My understanding is that the IMF is working off two justificaitons for capital controls:
1. The financial crisis was contagious via the international mobility of financial assets. American mortgage securities were bought and sold by institutions and funds around the world, some of which are located in developing nations. The revaluation of these assets therefore caused disruption to economies beyond those that originated them.
2. Many advanced economies remain depressed, with the result that both real and nominal interest rates remain low. With domestic returns to capital low, savings are increasingly flowing out of advanced economies and into develping economies where the marginal product of capital is higher. The IMF sees these new capital flows as potentially destabilizing, an argument they used to dismiss until the capital flows of the 2000's proved destabilizing.
These justifications seem reasonable on their face. Why shouldn't policy makers in developing markets have tools available to protect their economies from the demonstrated volatility of financial asset prices in global capital markets?

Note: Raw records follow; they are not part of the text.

Paper: PMC12138942
Gene lists read by software from the paper's tables and supplementary files (Rummagene). Names were converted to human gene symbols, whatever the organism studied; row order is not kept.

Column: mmc2.pdf-0-Unnamed_0
Genes (25): ASPM AURKB CDC20 CLSPN DEPDC1 ERCC6L ESCO2 EXO1 GTSE1 H1-5 HMMR KIF2C KIF4A MKI67 NCAPG NCAPH NEK2 NUF2 PBK PKMYT1 RRM2 SHCBP1 SPC25 TOP2A UBE2C

Column: mmc2.pdf-0-Unnamed_1
Genes (20): ADAMTSL1 ANKRD1 AOX1 ART4 BDNF CCBE1 CXCL1 CXCL8 FLRT3 GDF6 INHBA KRT19 LRRC17 MN1 NEGR1 PLAC8 PLAC9 PLAT RFLNA TGFB2

Column: mmc2.pdf-0-Unnamed_2
Genes (25): ACE AMPD3 C20orf204 CHRNA1 CSGALNACT1 CXCL11 DEPP1 DPEP1 DRAXIN FABP4 HSD17B2 ITGA11 KCNMB4 KIF19 LIMCH1 LYVE1 PCDH12 PCDHB16 PDGFRA PDK4 RASGRP3 SATB1 TMEM273 TNFSF10 TSPAN18

Column: mmc2.pdf-0-Unnamed_3
Genes (22): ADM2 ATF3 BIRC3 CYGB FOXA3 IGFBP5 IL20RB KLF15 LITAF LPL NIBAN1 NUPR1 NXPH4 PAPPA2 PGAP4 PKIB RHOU SPX SYT17 TMIE TSLP TUBB2B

Here's the caveat: CAPITAL THEN WAS FLOWING IN THE OPPOSITE DIRECTION! Savings from China and Russia were being routed into American and European finanical assets. Now American savings are being routed into financial assets and FDI projects in developing markets, a shift that standard economic theory would predict. Effectively, the global imbalances in merchandise trade and financial assets are beginning to reverse themselves. And the IMF wants to reverse that reversal.